Relay Variational Inference: A Method for Accelerated Encoderless VI
This addresses a bottleneck in learning generative models without encoders, which is useful for handling missing or uncertain data, though it appears incremental as it builds on encoderless VI methods.
The paper tackles the slow convergence of encoderless variational inference (VI) by introducing Relay VI (RVI), which improves both convergence speed and performance, often outperforming existing encoderless and amortized VI models like VAEs in experiments.

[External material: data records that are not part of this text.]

58. (Z)-3-ureidoacrylate-peracid amidohydrolase, EC 3.5.1.-, 3.5.1.110
   H2O + (Z)-3-ureidoacrylate peracid <-> H(+) + (Z)-3-aminoperacrylic acid + carbamate  (intracellular)
   KEGG R09947

59. ATP:CDP phosphotransferase, EC 2.7.4.3, 2.7.4.6
   H(+) + CDP + ATP <-> CTP(3-) + ADP  (intracellular)
   Genes: BURPS668_2193 or MetaCyc_GJ9C_2187_MONOMER
   KEGG R00570

60. ATP:CMP phosphotransferase, EC 2.7.4.14, 2.7.4.25, 2.7.4.3
   CDP + ADP <-> ATP + CMP  (intracellular)
   Genes: BURPS668_2883 or MetaCyc_GJ9C_2877_MONOMER
   KEGG R00512

61. Cytidine-5'-monophosphate phosphohydrolase, EC 3.1.3.1, 3.1.3.2, 3.1.3.5
   H2O + CMP <-> cytidine + phosphate  (intracellular)
   Genes: BURPS668_2201
   KEGG R00511

62. ATP:cytidine 5'-phosphotransferase, EC 2.7.1.-, 2.7.1.48, 2.7.1.76
   H(+) + CMP + ADP <-> ATP + cytidine  (intracellular)
   KEGG R00513

63. 2',3'-Cyclic UMP 3'-nucleotidohydrolase, EC 3.1.4.16
   H2O + 2',3'-cyclic UMP <-> H(+) + 3'-UMP  (intracellular)
   Genes: BURPS668_0430
   KEGG R03538

64. 2',3'-Cyclic CMP 3'-nucleotidohydrolase, EC 3.1.4.16
   H2O + 2',3'-cyclic CMP <-> H(+) + 3'-CMP  (intracellular)
   Genes: BURPS668_0430
   KEGG R03929
- Glycerophosphoglycerol + H2O ⇌ Glycerol-3-phosphate + Glycerol in the cytosol. Glycerophosphodiester phosphodiesterase (Glycerophosphoglycerol) (EC 3.1.4.46), encoded by peg_2650 or peg_3851.
- 2-octadecanoyl-sn-glycerol 3-phosphate + H2O ⇌ ocdca_C18H35O2 + Glycerol-3-phosphate + H+ in the cytosol. Lysophospholipase L2 (2-acylglycerophosphotidate, n-C18:0), encoded by peg_4354.
- H2O + 1-octadecanoyl-sn-glycerol 3-phosphate ⇌ ocdca_C18H35O2 + Glycerol-3-phosphate + H+ in the cytosol. Lysophospholipase L1 (2-acylglycerophosphotidate, n-C18:0) (periplasm), encoded by peg_4354.
- 1-tetradecanoyl-sn-glycerol 3-phosphate + H2O ⇌ Myristic acid + Glycerol-3-phosphate + H+ in the cytosol. Lysophospholipase L1 (2-acylglycerophosphotidate, n-C14:0) (periplasm) (EC 3.1.1.5), encoded by peg_4354.
- H2O + 1-dodecanoyl-sn-glycerol 3-phosphate ⇌ Glycerol-3-phosphate + H+ + ddca in the cytosol. Lysophospholipase L1 (2-acylglycerophosphotidate, n-C12:0) (periplasm) (EC 3.1.1.5), encoded by peg_4354.
- 1-hexadecanoyl-sn-glycerol 3-phosphate + H2O ⇌ Glycerol-3-phosphate + H+ + Palmitate in the cytosol. Lysophospholipase L1 (2-acylglycerophosphotidate, n-C16:0) (periplasm) (EC 3.1.1.5), encoded by peg_4354.
- 1-tetradec-7-enoyl-sn-glycerol 3-phosphate + H2O ⇌ Glycerol-3-phosphate + H+ + tetradecenoate in the cytosol. Lysophospholipase L1 (2-acylglycerophosphotidate, n-C14:1) (periplasm) (EC 3.1.1.5), encoded by peg_4354.
- CDP-1,2-diisoheptadecanoylglycerol + Glycerol-3-phosphate ⇌ CMP + Diisoheptadecanoylphosphatidylglycerophosphate in the cytosol. isoheptadecanoyl-CDPdiacylglycerol:sn-glycerol-3-phosphate 3-phosphatidyltransferase (EC 2.7.8.5), encoded by peg_2422.
- Diisoheptadecanoylphosphatidylglycerophosphate + H2O → Diisoheptadecanoylphosphatidylglycerol + Phosphate + H+ in the cytosol. isoheptadecanoyl-Phosphatidylglycerophosphate phosphohydrolase (EC 3.1.3.27), encoded by peg_374.
- fa6coa + Glycerol-3-phosphate → CoA + 1-isohexadecanoyl-sn-glycerol 3-phosphate in the cytosol. isohexadecanoyl-glycerol-3-phosphate O-acyltransferase (EC 2.3.1.15), encoded by peg_4447 or peg_1105 or peg_3469.
- 1-isohexadecanoyl-sn-glycerol 3-phosphate + fa6coa → CoA + 1,2-diisohexadecanoyl-sn-glycerol 3-phosphate in the cytosol. isohexadecanoyl-1-acylglycerol-3-phosphate O-acyltransferase (EC 2.3.1.51), encoded by peg_3440.
- 1,2-diisohexadecanoyl-sn-glycerol 3-phosphate + CTP ⇌ CDP-1,2-diisohexadecanoylglycerol + PPi in the cytosol. isohexadecanoyl-phosphatidate cytidylyltransferase (EC 2.7.7.41), encoded by peg_192.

Variational Inference (VI) offers a method for approximating intractable likelihoods. In neural VI, inference of approximate posteriors is commonly done using an encoder. Alternatively, encoderless VI offers a framework for learning generative models from data without encountering suboptimalities caused by amortization via an encoder (e.g. in presence of missing or uncertain data). However, in absence of an encoder, such methods often suffer in convergence due to the slow nature of gradient steps required to learn the approximate posterior parameters. In this paper, we introduce Relay VI (RVI), a framework that dramatically improves both the convergence and performance of encoderless VI. In our experiments over multiple datasets, we study the effectiveness of RVI in terms of convergence speed, loss, representation power and missing data imputation. We find RVI to be a unique tool, often superior in both performance and convergence speed to previously proposed encoderless as well as amortized VI models (e.g. VAE).